For evaluation of cryopreservation in insemination straws and cryovials, pre-freeze and post-freeze viability was measured only by PI exclusion as described above.

In vivo infectivity of cryopreserved oocysts

C. parvum oocysts at 2, 6 and 12 weeks of age were bleached (20%) and cryopreserved in the vitrification cassettes as described above using a two-step DMSO addition protocol with final concentration of 0.5 M trehalose/50% DMSO. Infectivity of cryopreserved oocysts was evaluated in 8-week-old female IFN-γ knockout mice bred under pathogen-free conditions (Jackson Laboratory, Bar Harbor, ME, USA). All mice experiments were conducted in an AAALAC accredited institution in compliance with the study protocol No. G2017-107 approved by the Tufts University Institutional Animal Care and Use Committee in accordance with the Guide for the Care and Use of Laboratory Animals (National Research Council).

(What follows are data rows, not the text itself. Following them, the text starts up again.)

A KEGG organism pathway
Organism: Ipomoea triloba (trilobed morning glory) (Eukaryotes > Plants > Eudicots > Morning-glory family)

## Reaction sequence 1
1. D-Ribulose 1,5-bisphosphate => 2-Phosphoglycolate + 3-Phospho-D-glycerate. D-Ribulose 1,5-bisphosphate + Oxygen <=> 3-Phospho-D-glycerate + 2-Phosphoglycolate (R03140, EC 4.1.1.39). Catalysed by ribulose-bisphosphate carboxylase large chain: rbcL (36951161); ribulose-bisphosphate carboxylase small chain: 116007206, 115996309, 116012798.
2. 2-Phosphoglycolate => Glycolate. 2-Phosphoglycolate + H2O <=> Glycolate + Orthophosphate (R01334, EC 3.1.3.18). Catalysed by phosphoglycolate phosphatase: 116022222, 116022225, 116010691.
3. Glycolate + Oxygen <=> Glyoxylate + Hydrogen peroxide (R00475, EC 1.1.3.15). Catalysed by (S)-2-hydroxy-acid oxidase: 116033646, 116022434, 116022435, 116011025, 115997452, 116016006.
4. Hydrogen peroxide => Oxygen. 2 Hydrogen peroxide <=> Oxygen + 2 H2O (R00009, EC 1.11.1.6). Catalysed by catalase: 116031597, 116006944, 116026018, 115998617.
5. From the product of step 3: Glyoxylate + L-Glutamate => 2-Oxoglutarate + Glycine. Glycine + 2-Oxoglutarate <=> Glyoxylate + L-Glutamate (R00372, EC 2.6.1.4, 2.6.1.44). Catalysed by alanine-glyoxylate transaminase / serine-glyoxylate transaminase / serine-pyruvate transaminase: 116024740; glutamate--glyoxylate aminotransferase: 116025572.
- Alternative to step 5: Glyoxylate => Glycine. L-Alanine + Glyoxylate <=> Pyruvate + Glycine (R00369, EC 2.6.1.44). Catalysed by alanine-glyoxylate transaminase / serine-glyoxylate transaminase / serine-pyruvate transaminase: 116024740; glutamate--glyoxylate aminotransferase: 116025572.
6. Glycine => L-Serine. 5,10-Methylenetetrahydrofolate + Glycine + H2O <=> Tetrahydrofolate + L-Serine (R00945, EC 2.1.2.1). Catalysed by glycine hydroxymethyltransferase: 116006961, 115996070, 116012793, 116026718, 116027158, 116028618, 116016508.
7. L-Serine + Glyoxylate <=> Hydroxypyruvate + Glycine (R00588, EC 2.6.1.45). Catalysed by alanine-glyoxylate transaminase / serine-glyoxylate transaminase / serine-pyruvate transaminase: 116024740.
8. Hydroxypyruvate => D-Glycerate. D-Glycerate + NAD+ <=> Hydroxypyruvate + NADH + H+ (R01388, EC 1.1.1.29, 1.1.1.81). Catalysed by glycerate dehydrogenase: 115999232; glyoxylate/hydroxypyruvate reductase: 116000972, 115997645, 116015445. Alternatively: D-Glycerate + NADP+ <=> Hydroxypyruvate + NADPH + H+ (R01392, EC 1.1.1.79, 1.1.1.81). Catalysed by glyoxylate/hydroxypyruvate reductase: 116000972, 115997645, 116015445; glyoxylate/succinic semialdehyde reductase: 116007628, 116014736.
9. D-Glycerate => 3-Phospho-D-glycerate. ATP + D-Glycerate <=> ADP + 3-Phospho-D-glycerate (R01514, EC 2.7.1.31). Catalysed by D-glycerate 3-kinase: 116005528.
10. From the product of step 7: Glycine => Ammonia. Glycine + Tetrahydrofolate + NAD+ <=> 5,10-Methylenetetrahydrofolate + Ammonia + CO2 + NADH + H+ (R01221, EC 1.4.1.27). Catalysed by glycine cleavage system P protein (glycine dehydrogenase): 116021777, 116007130; dihydrolipoyl dehydrogenase: 116002050, 116002052, 116002053, 116033581, 116007436, 116028016, 116001576, 116001578; glycine cleavage system T protein (aminomethyltransferase): 116027363; glycine cleavage system H protein: 116026657, 116026728.

## Reaction sequence 2
1. Acetyl-CoA + Oxaloacetate <=> Citrate. Citrate + CoA <=> Acetyl-CoA + H2O + Oxaloacetate (R00351, EC 2.3.3.1). Catalysed by citrate synthase: 116016694, 115996374, 116011431.
2. Citrate <=> cis-Aconitate. Citrate <=> cis-Aconitate + H2O (R01325, EC 4.2.1.3). Catalysed by aconitate hydratase: 116003959, 115996856.
3. cis-Aconitate <=> Isocitrate. Isocitrate <=> cis-Aconitate + H2O (R01900, EC 4.2.1.3). Catalysed by aconitate hydratase: 116003959, 115996856.
4. Isocitrate => Glyoxylate. Isocitrate <=> Succinate + Glyoxylate (R00479, EC 4.1.3.1). Catalysed by isocitrate/methylisocitrate lyase: 116006727.
5. Acetyl-CoA + Glyoxylate <=> (S)-Malate. (S)-Malate + CoA <=> Acetyl-CoA + H2O + Glyoxylate (R00472, EC 2.3.3.9). Catalysed by malate synthase: 115996669.
6. (S)-Malate <=> Oxaloacetate. (S)-Malate + NAD+ <=> Oxaloacetate + NADH + H+ (R00342, EC 1.1.1.37). Catalysed by malate dehydrogenase: 116002468, 116017417; malate dehydrogenase: 116032052, 116033465, 116009870, 116022995, 116011302, 116011325, 116000426.

## Further reactions
- Acetyl-CoA => Acetoacetyl-CoA. 2 Acetyl-CoA <=> CoA + Acetoacetyl-CoA (R00238, EC 2.3.1.9). Catalysed by acetyl-CoA C-acetyltransferase: 116030936, 116006403, 115996356.
- Formate <=> CO2. Formate + NAD+ <=> H+ + CO2 + NADH (R00519, EC 1.17.1.9). Catalysed by formate dehydrogenase: 116020124, 116013832.
- Oxalate => Oxalyl-CoA. ATP + Oxalate + CoA <=> AMP + Diphosphate + Oxalyl-CoA (R01558, EC 6.2.1.8). Catalysed by oxalate---CoA ligase: 116019426, 115999768.
- Glycolate <=> Glyoxylate. Glycolate + NADP+ <=> Glyoxylate + NADPH + H+ (R00465, EC 1.1.1.79). Catalysed by glyoxylate/hydroxypyruvate reductase: 116000972, 115997645, 116015445; glyoxylate/succinic semialdehyde reductase: 116007628, 116014736.
- Glycolate <=> Glyoxylate. Glycolate + NAD+ <=> Glyoxylate + NADH + H+ (R00717, EC 1.1.1.29). Catalysed by glycerate dehydrogenase: 115999232.
- L-Glutamate => L-Glutamine. ATP + L-Glutamate + Ammonia <=> ADP + Orthophosphate + L-Glutamine (R00253, EC 6.3.1.2). Catalysed by glutamine synthetase: 116016836, 116019705, 116024837, 115996826, 116013956, 115999182.
- L-Glutamine + 2-Oxoglutarate => L-Glutamate. 2 L-Glutamate + 2 Oxidized ferredoxin <=> L-Glutamine + 2-Oxoglutarate + 2 Reduced ferredoxin + 2 H+ (R00021, EC 1.4.7.1). Catalysed by glutamate synthase (ferredoxin): 116024931.
- Acetate => Acetyl-CoA. ATP + Acetate + CoA <=> AMP + Diphosphate + Acetyl-CoA (R00235, EC 6.2.1.1). Catalysed by acetyl-CoA synthetase: 116004569; acetate/butyrate---CoA ligase: 116002418.
- N-Formylderivatives => Formate. Formamide + H2O <=> Formate + Ammonia (R00524, EC 3.5.1.49). Catalysed by formamidase: 116014110.
- N-Formylderivatives => Formate. 10-Formyltetrahydrofolate + H2O <=> Formate + Tetrahydrofolate (R00944, EC 3.5.1.10). Catalysed by formyltetrahydrofolate deformylase: 116000884.

## Compounds on the map
Oxygen; CO2; Ammonia; Pyruvate; Acetyl-CoA; L-Glutamate; 2-Oxoglutarate; Hydrogen peroxide; Acetate; Oxaloacetate; Glycine; Succinate; Glyoxylate; Formate; L-Glutamine; L-Serine; Succinyl-CoA; Propanoyl-CoA; Glycerone phosphate; Butanoyl-CoA; (S)-Malate; Citrate; Glycolate; Hydroxypyruvate; 3-Phospho-D-glycerate; Oxalate; D-Glycerate; Glycolaldehyde; Isocitrate; Oxalyl-CoA; Acetoacetyl-CoA; cis-Aconitate; meso-Tartaric acid; 2-Phospho-D-glycerate; (S)-Methylmalonyl-CoA; Formyl-CoA; Crotonoyl-CoA; Pentanoyl-CoA; (R,R)-Tartaric acid; Dihydroxyfumarate; 2-Phosphoglycolate; 4-Hydroxy-2-oxoglutarate; 2-Hydroxy-3-oxopropanoate; D-Ribulose 1,5-bisphosphate; (R)-Methylmalonyl-CoA; Ethylene glycol; Mesaconate; 3-Ethylmalate; 3-Oxalomalate; 3-Propylmalate; Formyl phosphate; 2-Hydroxy-3-oxoadipate; 2-Hydroxy-3-oxosuccinate; trans-2,3-Epoxysuccinate; (R)-3-Hydroxybutanoyl-CoA; L-threo-3-Methylaspartate; L-Malyl-CoA; L-erythro-3-Methylmalyl-CoA; 2-Methylfumaryl-CoA; N-Formylderivatives; (2S)-Ethylmalonyl-CoA; (2S)-Methylsuccinyl-CoA; (2R)-Ethylmalonyl-CoA; D-Ribulose 1-phosphate

The pathway described above: Glyoxylate and dicarboxylate metabolism - Ipomoea triloba (trilobed morning glory)
KEGG pathway itr00630
Class: Metabolism > Carbohydrate metabolism

## Modules complete in this genome
- Glyoxylate cycle (M00012)
- Glycine cleavage system (M00621)
- Photorespiration (M00532)

## Related pathways
- Glycolysis / Gluconeogenesis; Citrate cycle (TCA cycle); Pentose phosphate pathway; Ascorbate and aldarate metabolism; Fatty acid degradation; Purine metabolism; Alanine, aspartate and glutamate metabolism; Glycine, serine and threonine metabolism; Pyruvate metabolism; Carbon fixation by Calvin cycle; Vitamin B6 metabolism; Nitrogen metabolism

Mice were randomly assigned into groups of three by a blinded animal caretaker, however the investigators were not blinded during this experiment.

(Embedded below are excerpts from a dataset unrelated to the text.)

# Protein homeostasis > ubiquitin-proteasome system > ubiquitin-fold protein conjugation > ubiquitin conjugation (ubiquitylation) > ubiquitin-ligase E3 activities > RING-domain E3 ligase activities > E3 ubiquitin ligase (BRG)

Organism: Olea europaea
Source: MapMan bin assignment (PLAZA 5.0)

Genes assigned to this bin (10):
Oeu001947.1, Oeu002804.1, Oeu008981.1, Oeu050065.1, Oeu051668.1, Oeu052001.1, Oeu052676.2, Oeu056021.1, Oeu056974.1, Oeu060346.3

Identifier: 19.2.2.1.4.3.11
Parent terms: is a Protein homeostasis > ubiquitin-proteasome system > ubiquitin-fold protein conjugation > ubiquitin conjugation (ubiquitylation) > ubiquitin-ligase E3 activities > RING-domain E3 ligase activities
Organism: Paraclostridium bifermentans DSM 14991, genome GCF_019916025.1 (Clostridia); 11 of 11 orthologous groups of one pathway present.

- Cdd, Cytidine deaminase (COG0295; EC 3.5.4.5): KXZ80_RS03655 (WP_021429957.1, 133 aa)
- SsnA, Cytosine deaminase (COG0402; EC 3.5.4.1): KXZ80_RS02065 (WP_021434052.1, 442 aa), KXZ80_RS10370 (WP_021433407.1, 424 aa)
- Upp, Uracil phosphoribosyltransferase (COG0035; EC 2.4.2.9): KXZ80_RS01175 (WP_021430412.1, 209 aa)
- PyrR, Uracil phosphoribosyltransferase (COG2065; EC 2.4.2.9): KXZ80_RS12935 (WP_021433853.1, 177 aa)
- Udk, Uridine kinase (COG0572; EC 2.7.1.48): KXZ80_RS12550 (WP_021429643.1, 209 aa), KXZ80_RS14160 (WP_021431696.1, 551 aa)
- DeoA, Thymidine phosphorylase (COG0213; EC 2.4.2.4): KXZ80_RS08505 (WP_021433058.1, 434 aa), KXZ80_RS12570 (WP_021433803.1, 441 aa)
- NrdB, Ribonucleotide reductase beta subunit (COG0208; EC 1.17.4.1): KXZ80_RS07180 (WP_021432798.1, 323 aa)
- NrdA, Ribonucleotide reductase alpha subunit (COG0209; EC 1.17.4.1): KXZ80_RS07175 (WP_021432797.1, 699 aa), KXZ80_RS12385 (WP_021433775.1, 708 aa)
- Tdk, Thymidine kinase (COG1435; EC 2.7.1.21): KXZ80_RS01140 (WP_021434199.1, 191 aa)
- Udp, Uridine phosphorylase (COG2820; EC 2.4.2.3): KXZ80_RS08195 (WP_021432996.1, 268 aa)
- URH1, Pyrimidine-specific ribonucleoside hydrolase (COG1957; EC 3.2.2.8): KXZ80_RS09015 (WP_021433149.1, 322 aa)

Pathway or system: Pyrimidine salvage.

The animal care, inoculation and monitoring procedures were performed as described elsewhere16, with modifications. Mice were immunosuppressed throughout the course of the experiment by administration of dexamethasone in drinking water at concentration 10 mg/L. Three days after immunosuppressive treatment started, each mouse received 30,000 PI cryopreserved oocysts in PBS suspension by oral gavage. Each batch of experiments was performed in the presence of a positive control group (mice inoculated with 30,000 fresh PI oocysts) and a negative control group (mice inoculated with 30,000 heat-inactivated oocysts). For evaluation of fecal oocyst shedding, feces were collected daily from each mouse individually starting from 3 DPI. Mice demonstrating evidence of fecal oocyst shedding were euthanized by carbon dioxide asphyxiation followed by cervical translocation on 7 DPI, unless prematurely terminated due to recumbency. Mice negative for signs of infection were monitored until 11 DPI. Intensity of fecal shedding was measured daily by inspection of the acid-fast stained fecal smear slides, prepared from a single fecal pellet of approximately equal size, for presence of oocysts in 30 fields (1000 ×).

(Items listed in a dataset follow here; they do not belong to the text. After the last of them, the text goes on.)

Pyrimidine salvage in Saccharothrix espanaensis DSM 44229

Genome GCF_000328705.1 (Actinomycetota); 11 of 11 orthologous groups present.

- Cdd, Cytidine deaminase (COG0295; EC 3.5.4.5): BN6_RS05745 (WP_148302746.1, 135 aa), BN6_RS37405 (WP_015105068.1, 129 aa)
  (1) cytidine + H2O + H(+) = uridine + NH4(+). (2) 2'-deoxycytidine + H2O + H(+) = 2'-deoxyuridine + NH4(+)
- SsnA, Cytosine deaminase (COG0402; EC 3.5.4.1): BN6_RS02865 (WP_015098025.1, 398 aa), BN6_RS14575 (WP_041312803.1, 452 aa), BN6_RS21220 (WP_015101778.1, 400 aa), BN6_RS22655 (WP_015102072.1, 447 aa), BN6_RS26095 (WP_015102770.1, 510 aa), BN6_RS36420 (WP_015104872.1, 421 aa), BN6_RS40895 (WP_041315727.1, 433 aa)
  cytosine + H2O + H(+) = uracil + NH4(+)
- Upp, Uracil phosphoribosyltransferase (COG0035; EC 2.4.2.9): BN6_RS37285 (WP_015105042.1, 207 aa)
  UMP + diphosphate = 5-phospho-alpha-D-ribose 1-diphosphate + uracil
- PyrR, Uracil phosphoribosyltransferase (COG2065; EC 2.4.2.9): BN6_RS30430 (WP_015103675.1, 190 aa)
  UMP + diphosphate = 5-phospho-alpha-D-ribose 1-diphosphate + uracil
- Udk, Uridine kinase (COG0572; EC 2.7.1.48): BN6_RS01180 (WP_015097687.1, 161 aa), BN6_RS30630 (WP_231904797.1, 195 aa)
  (1) uridine + ATP = UMP + ADP + H(+). (2) cytidine + ATP = CMP + ADP + H(+)
- DeoA, Thymidine phosphorylase (COG0213; EC 2.4.2.4): BN6_RS37400 (WP_015105067.1, 424 aa)
  thymidine + phosphate = 2-deoxy-alpha-D-ribose 1-phosphate + thymine
- NrdB, Ribonucleotide reductase beta subunit (COG0208; EC 1.17.4.1): BN6_RS23805 (WP_015102306.1, 356 aa)
  a 2'-deoxyribonucleoside 5'-diphosphate + [thioredoxin]-disulfide + H2O = a ribonucleoside 5'-diphosphate + [thioredoxin]-dithiol
- NrdA, Ribonucleotide reductase alpha subunit (COG0209; EC 1.17.4.1): BN6_RS08295 (WP_041312289.1, 940 aa), BN6_RS23800 (WP_015102305.1, 954 aa)
  a 2'-deoxyribonucleoside 5'-diphosphate + [thioredoxin]-disulfide + H2O = a ribonucleoside 5'-diphosphate + [thioredoxin]-dithiol
- Tdk, Thymidine kinase (COG1435; EC 2.7.1.21): BN6_RS20840 (WP_041313475.1, 238 aa)
  thymidine + ATP = dTMP + ADP + H(+)
- Udp, Uridine phosphorylase (COG2820; EC 2.4.2.3): BN6_RS21195 (WP_015101773.1, 256 aa)
  uridine + phosphate = alpha-D-ribose 1-phosphate + uracil
- URH1, Pyrimidine-specific ribonucleoside hydrolase (COG1957; EC 3.2.2.8): BN6_RS35095 (WP_015104609.1, 315 aa)
  a pyrimidine ribonucleoside + H2O = a pyrimidine nucleobase + D-ribose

The animal experiments which produced negative cryopreservation outcome were performed as described above with exception of few procedural details. A summary table describing the different cryopreservation methods evaluated and the corresponding outcome can be found in Supplementary Table S1. Briefly, for evaluation of one-step DMSO cryopreservation protocol in vitrification cassettes and rectangular capillaries, 6- and 2-week-old oocysts were used, respectively, and animals were infected with a dose of 10,000 PI oocysts. For evaluation of cryopreservation outcome in insemination straws and cryovials, 8-week-old oocysts were used and mice received a dose of 5,000 PI oocysts. Though we inoculated mice with a higher number of oocysts using the protocol described for vitrification cassettes, we believe positive infection was due to improvement of the cryopreservation protocol compared to other methods that yielded negative outcome, due to the observation that the course of infection between thawed and untreated oocysts were similar.

Statistical analysis

All in vitro infection experiments were performed in two technical repeats and were replicated three or four times to ensure reproducibility. All in vitro viability experiments were performed in triplicate. For in vivo experiments groups of 3 animals were used to assess oocyst infectivity. Graphing and statistical analyses of data were performed using GraphPad Prism software (v7.0c, GraphPad Software, Inc.).